今日も、今日も暑いのだ。朝、五時代に歩いてくる。
井波律子の遺著になる『ラスト・ワルツ』を読む。夫、井波陵一の編である。作者紹介によると律子さんより三つ若いことになる。京都大学の後輩なのだろうかと思いつつ、エッセイのような遺著を楽しんだ。『水滸伝』や『三国志演義』の和訳だけでなく多くの論を書いていたことを知って、また全共闘世代であり、身の内に抵抗の心を持っていられたことも敬すべきであろう。

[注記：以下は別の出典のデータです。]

Column: 40246_2021_368_MOESM3_ESM.xlsx-DE-ACC-Unnamed_14
Caption: We have used single-cell RNAseq data from **3**  Additional file 3. Supplementary Tables - 4, 10, 13, 14, 17, 18, 19
Genes (548): AACS, AASS, ABCC9, ABLIM1, ABLIM3, ACTN1, ADAM11, ADAM12, ADARB2, ADCY2, ADCYAP1R1, ADGRL2, ADH5, AFDN, AGL, AHI1, AJAP1, AK5, AKAP13, ALCAM, ALDH3A2, AMY2B, ANKRD36B, ARHGAP29, ARHGAP5, ARHGEF10L, ARNT2, ARPP19, ARPP21, ASAP2, ASXL3, ATP13A2, ATP2C2, ATP5F1B, ATP6V0E2, ATXN7L2, B2M, B3GAT1, B4GAT1, BASP1, BBS7, BCL11A, BCL11B, BCL6, BCO2, BMAL2, BMP2K, BRINP2, BTBD3, BTG1, BTN3A1, C11orf87, C14orf132, C2CD5, CACNA1E, CACNA1G, CACNA2D3, CACNB2, CADM1, CADPS2, CALCRL, CAMK1D, CAMK1G, CAMK2A, CAMK2D, CAMK4, CAP2, CAPRIN2, CAPS2, CBLN2, CCDC186, CCDC80, CCK, CCN2, CD200, CD36, CDCP1, CDH11, CDH12, CDH18, CDH2, CDH6, CDH7, CDH8, CDHR1, CDK5RAP3, CEP15, CEP164, CES3, CFAP251, CFAP298, CFAP90, CFLAR, CHN1, CHN2, CHRD, CHRM2, CHRM3, CIT, CLK1, CLK4, CMAS, CNR1, CNTN3, CNTN4, CNTN5, CNTN6, CNTNAP5, COBL, COL11A1, COL12A1, COL16A1, COL19A1, COL21A1, COL24A1, COL5A3, COL6A1, COL7A1, COL9A1, COLGALT2, CORO1C, CORO6, CPE, CPLX2, CPNE5, CPNE7, CPNE8, CREG2, CRHR2, CRYM, CSMD3, CST3, CSTF3, CUX1, CXXC4, CYP26B1, CYP4X1, DCC, DCLK1, DGKA, DIP2A, DIRAS2, DLC1, DLG1, DLX1, DNAH14, DNAH7, DNER, DOCK10, DOCK4, DOCK9, DOK6, DPY19L1, DPYD, DSEL, EFHD2, EIF1B, ELAVL4, ELL2, ELMO1, ELP1, EML6, ENTPD3, EPB41, EPCAM, EPHB6, EPS8L2, ERBB4, ERC1, ETV1, ETV5, EVL, FABP6, FABP7, FAM107A, FAM171A1, FAM89A, FARP1, FAT3, FBXO16, FEZF2, FGFR1, FKBP3, FLRT2, FMNL2, FNBP4, FOXP2, FRAS1, FSD1, GABRA2, GABRA3, GAD1, GAD2, GALNT10, GALNT12, GALNT13, GALNT18, GDPD2, GFOD1, GLIPR1, GNAL, GNG2, GOLGA7B, GOLIM4, GPR137C, GREM2, GRHL1, GRIA3, GRIA4, GRID2, GRIK2, GRIN3A, GRIP1, GRM1, GRM3, GRM4, GRM8, GSAP, GSE1, GSTA4, GULP1, HIVEP2, HLF, HLTF, HMGN3, HOOK2, HOPX, HRH2, HS3ST4, HSPB3, HTR2C, HTRA1, ICA1L, ID2, IDS, IGF1, IGFBP5, IL1RAPL1, INPP5F, IRAG2, IRS2, ITFG1, ITGA8, ITGB8, ITM2A, ITM2C, ITPR1, KATNAL2, KATNBL1, KCNC2, KCNIP1, KCNIP2, KCNIP4, KCNJ6, KCNMB2, KCNN3, KCNQ5, KCNT2, KCTD1, KCTD16, KCTD6, KIAA0319, KIAA1671, KIFAP3, KITLG, KLF7, KLHL3, KLHL5, LAMB1, LCORL, LDB2, LDHA, LGI4, LHFPL2, LHFPL6, LIMCH1, LMO7, LPCAT4, LRRC1, LRRC2, LRRC4C, LRRC8B, LRRTM2, LRRTM3, LRRTM4, LUZP2, MAF, MAN1C1, MAP1LC3A, MAP3K13, MAP3K5, MAPK10, MAST4, MC4R, MCTP1, MDH1, MEIS2, MEIS3, MELTF, MGAT4C, MGAT5B, MICU1, MLLT3, MNAT1, MPP7, MT-CO1, MT-CO2, MT-CYB, MT-ND1, MT-ND2, MT-ND4, MYBPHL, MYLIP, MYO16, MYO1B, MYRIP, NAALAD2, NBEA, NCK2, NDRG1, NECAB1, NECTIN3, NEK11, NELL1, NETO1, NFE2L2, NGEF, NGLY1, NIPSNAP3B, NPAS3, NPTX1, NPY1R, NR2F1, NR4A3, NREP, NRP2, NRSN1, NRXN3, NSG1, NTNG1, NTRK2, NTRK3, NXPH2, NYAP2, OLFM3, OPRM1, P2RX7, PAK5, PAPSS2, PARM1, PARP2, PCDH17, PCDH7, PCDH8, PCP4, PDE3B, PDE4D, PDE9A, PDP1, PEA15, PGM2L1, PHACTR3, PHKB, PHLDB2, PIK3R1, PITPNC1, PIWIL1, PKD1, PKD2L1, PKP4, PLAGL1, PLCH1, PLD3, PLEKHH2, PLK2, PLXNA4, PLXNB1, PNN, PNPT1, POU6F2, PPFIA4, PPP3CA, PPP4R4, PREPL, PRKAR2A, PRKCE, PRKD1, PRMT2, PSD3, PSMA6, PTER, PTGER3, PTK2B, PTPRD, PTPRK, PTPRO, PTPRZ1, PUS7L, PXDN, QKI, QRFPR, R3HDM2, RAB15, RAB26, RAB3B, RAB3C, RALGPS2, RANBP17, RAPGEF6, RASSF7, RCAN2, RFPL2, RGS6, RGS7, RHOBTB3, RIMBP2, RIPOR2, RMDN2, RNF144A, RNPC3, ROBO2, ROBO3, RPAP3, RPH3A, RTN1, RTN4, RTTN, RYR2, RYR3, SATB1, SCG2, SCN9A, SCPEP1, SEC14L2, SEC24D, SEL1L3, SEMA3E, SEMA5B, SEMA6D, SEZ6, SFMBT2, SGK1, SH3GL3, SHISA9, SHTN1, SIDT1, SLC24A2, SLC24A4, SLC25A4, SLC2A13, SLC35A1, SLC35B4, SLC36A1, SLC38A1, SLC44A1, SLC4A4, SLC4A8, SLC5A8, SLC6A1, SLIT2, SLITRK2, SMAP1, SMIM17, SMIM43, SNAP25, SNTB2, SNTG1, SOHLH1, SORBS1, SORCS1, SORCS2, SORCS3, SORL1, SOX2, SOX4, SPAG16, SPATS2L, SPHKAP, SPOCK1, SPOCK3, SPON1, SSX2IP, ST3GAL6, ST8SIA1, STAMBPL1, STARD13, STARD4, STAT4, STRBP, STXBP4, SULF2, SUSD4, SV2B, SYCP2, SYNPO2, SYNPR, SYT17, SYTL2, TAFA1, TBC1D1, TBK1, TCERG1, TENM3, TESPA1, THSD7A, THY1, TLE2, TLE4, TLL1, TMEM132B, TMEM14A, TMEM178A, TMEM232, TOX, TPT1, TRA, TRB, TRDMT1, TRHDE, TRIB2, TRIM22, TRIM36, TRMT9B, TRPM2, TRPS1, TSC22D1, TSHZ2, TSPAN7, TSPOAP1, TSTD1, TUBA1B, UBA6, USP12, USP28, USP6NL, VSTM2A, VSTM2B, VWC2L, WDR19, WSB1, ZEB2, ZMAT4, ZNF385B, ZNF385D, ZNF536, ZNF608, ZNF704, ZRANB2
Column: 44319_2024_117_MOESM4_ESM.xlsx-GAMs_cluster20-Unnamed_4
Genes (69): HLA-A CD3E TSC22D3 AREG SRSF7 S100A4 EIF4EBP3 EMB PARP8 CD48 LSP1 FXYD5 CD69 CD53 SERPINB9 SYTL3 CCL5 CORO1A RGS1 PTGER4 CYTIP ETS1 PPP2R5C TNFAIP3 ZNF331 BTG1 PDCD4 UCP2 TMIGD3 NOP53 CCL4 NR4A2 HLA-DPB1 GPR183 PRDM1 AKNA VAMP8 ZMYND15 CREM CTSH HCST TNFRSF1B HERPUD1 PIK3R1 SAMSN1 RNF149 CXCR4 PIK3CD DUSP2 NCOR2 STK17A POMC CNOT6L STK17B MBNL1 TGFB1 PSMB9 FOXP1 CD3G PTPRC ZFP36L2 IL7R TXNIP EEF1A1 RPS27A IKZF1 CD2 STK4 CD84

Column: 44319_2024_117_MOESM4_ESM.xlsx-GAMs_cluster20-Unnamed_5
Genes (12): RPL28 RPL30 RPL10 RPL23A RPL34 RPL41 RPL13 RPL3 RPLP2 RPL13A RPL32 RPLP1

Column: 44319_2024_117_MOESM4_ESM.xlsx-GAMs_cluster21-size
Genes (34): DSTN CD99 MT3 SELENOW ACTG1 TIMP1 HSP90B1 FKBP1A CST3 PEBP1 NUCKS1 DBI LRP1 GSTP1 PHPT1 GNAS EMP3 GPM6B ANXA5 GPAT3 CANX S100A6 CKB CFD CD63 CALR BST2 MT2A ZMYND15 SEC61G VIM PPIB PPP1CB IFITM3

Column: 44319_2024_117_MOESM4_ESM.xlsx-GAMs_cluster21-Unnamed_3
Genes (5): LDHB GAPDH PKM BSG TPI1

Column: 44319_2024_117_MOESM4_ESM.xlsx-GAMs_cluster21-Unnamed_4
Genes (7): TMSB10 NFIA PTMS JUND POLR2L TCF4 PPDPF

Column: 44319_2024_117_MOESM4_ESM.xlsx-GAMs_cluster22-size
Genes (28): CD63 MOV10 VSIG4 CCND1 APOL1 OLFML2B CST3 HNMT LUC7L3 UBIAD1 RAB27A DRG1 SLC2A11 PEX13 TREM2 DISP1 CALM2 SELENBP1 EFHC1 IFNGR1 ASPSCR1 PIGS CTBS GPR82 NHLRC3 HLA-C KYNU ITM2B

Column: 44319_2024_117_MOESM4_ESM.xlsx-GAMs_cluster22-top_words
Genes (7): SIGLEC7 ZNF791 PTER N4BP2L2 NIF3L1 SCPEP1 SMIM3

Column: 44319_2024_117_MOESM5_ESM.xlsx-MCFS_SORL1-attribute
Paper: PMC9077900
Source: Rummagene, which extracts columns of genes from supplementary tables. Genes are given as human symbols even where the study used another organism, and not in the table's order.

Column: 13321_2022_603_MOESM3_ESM.docx-0-Target; 13321_2022_603_MOESM3_ESM.docx-1-Target; 13321_2022_Article_603.nxml--Target
Caption: listed in Additional file 1: Table S1B were calculated using the rcdk package version (**3**)  Additional file 3: Fig. S1. Lollipop chart representing the F1 values of each target model for each method. Fig. S2. Box plots comparing the overall F1 values for the high and low hit percent target groups, with respect to (a) machine learning methods and (b) Target protein classes. Fig. S3. PCA of the Roche-Excape combined datasets for thefour targets (a) ABL1 (b) ADRB1 (c) AGTR1 (d) MAOA. Supplementary paragraph on Uniform Manifold Approximation and Projection (UMAP). Fig. S4. Umap of the Roche-Excape combined datasets for the six case studies. Table S4. Comparison of different performance metrics for the Excape models. Table S5. Comparison of different performance metrics for the combined Roche-Excape models
Genes (6): AGTR1 PTGFR ADRB1 MAOA PDE4D ABL1

Column: 13321_2022_603_MOESM2_ESM.docx-0-Gene_name; 13321_2022_603_MOESM2_ESM.docx-1-Gene_name; 13321_2022_603_MOESM2_ESM.docx-2-Gene_name; 13321_2022_603_MOESM2_ESM.docx-3-Gene_name; 13321_2022_603_MOESM2_ESM.docx-4-Gene_name
Caption: Only 10 targets showed a hit percent higher than **2**  Additional file 2: Table S3.A–E Comparison of different performance metrics for the Neural Networks, H2O, AutoGluon, RandomForest and AutoSklearn methods respectively
Genes (41): PPARG PTGFR CCKAR ADRA1A CHRM1 DRD1 ADORA1 SLC6A2 OPRK1 DRD2 ADRA2A MMP9 NR3C1 XDH CHRNA1 AR ACHE CHRNA4 PTGS2 ADRB1 ZAP70 OPRM1 GSK3B AGTR1 PDE3B HRH2 ADRB2 HRH1 CACNA1C ACE2 MAOA CHRM2 HTR1A CNR1 ABL1 ADORA3 GSK3A HRH3 HTR2A CDK2 SLC6A4

Column: 13321_2022_Article_603.nxml--Gene_symbol
Caption: can be seen from the number of actives and inactives for each dataset (Table **5**)  Overview of the activity and balanced accuracy values of the Roche, Excape and the Roche-Excape combined datasets for the six case studiesRocheAABL1ADRB1AGTR1MAOAPDE4DPTGFR
Genes (41): SLC6A4 ZAP70 OPRM1 HRH1 DRD2 CDK2 CHRM1 DRD1 PPARG CACNA1C AGTR1 ADRA1A ADORA1 MAOA NR3C1 ADORA3 HTR1A ADRB1 ESR1 CHRM2 HRH2 PTGFR CNR1 HRH3 ACE2 ABL1 GSK3A PTGS2 AR OPRK1 CHRNA4 HTR2A SLC6A2 ACHE GSK3B MMP9 CCKAR PDE3B ADRB2 CHRNA1 ADRA2A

悪性リンパ腫に罹患してよりわが歩く姿いつのまにかうつむき加減
うつむきて歩くにも良きことあり乾びし蚯蚓避けて行きたり
中庭より舗道に多きみみずのことしもみづから死地を求む
『孟子』梁恵王章句上3-3 農の時を違へずんば、穀げて食ふ可からず。に入らずんば、価値げて食ふ可からず。時を以て山林に入れば、材木勝げて用ふ可からず。穀と魚鼈と勝げて食ふ可からず、材木勝げて用ふ可からざるは、是れ民をして生を養ひ死を喪して無からしむるなり。生を養ひ死を喪して憾無きは、王道の始めなり。
生活や葬儀に憂ひなくばこそまさに王道の始めなるかな
前川佐美雄『秀歌十二月』九月 鏡王女
秋山の樹の下がくり逝く水の吾こそ益さめ御思よりは (同・九二)
右の天皇の歌に鏡王女の和えた歌である。「秋山の木の下を隠れつつ流れゆく水の水かさがだんだんふえるように、私のあなたをおしたいする思いはあなたの私を思い下さるよりは一層多いのでございます」とういのである。三句までが序詞だが、序詞らしいおもむきの少しもしない、これはこれだけでもしずかな秋をよく表現していて、もみじした木の下を流れゆく水が見え、その 音さえ聞こえるようだ。それにこの下の句である。「吾こそ益さめ御思ひよりは」のつつましさ、心くばりが行きとどいていて、しかも情緒はこまやかである。甘美で幽艶、この上もなく品がよい。天皇への和え歌ということもあろうが、この歌などとくにすぐれていて、女性歌人のよさを最高限に示したものと思われる。
(略)一概にはいえぬことだが、私は姉の鏡王女の歌に同情している。好き嫌いだけからいうのではない。王女の歌のどことなしに近代的な新しさがあると思っている。歌だけからして妹よりはおとなしい人だったようだ。その墓は桜井市忍阪、舒明天皇陵の奥がわにある。それは鏡のような円墳だが、その左上の古墳らしい丘があるいは額田王の墓ではないかと思ったりもする。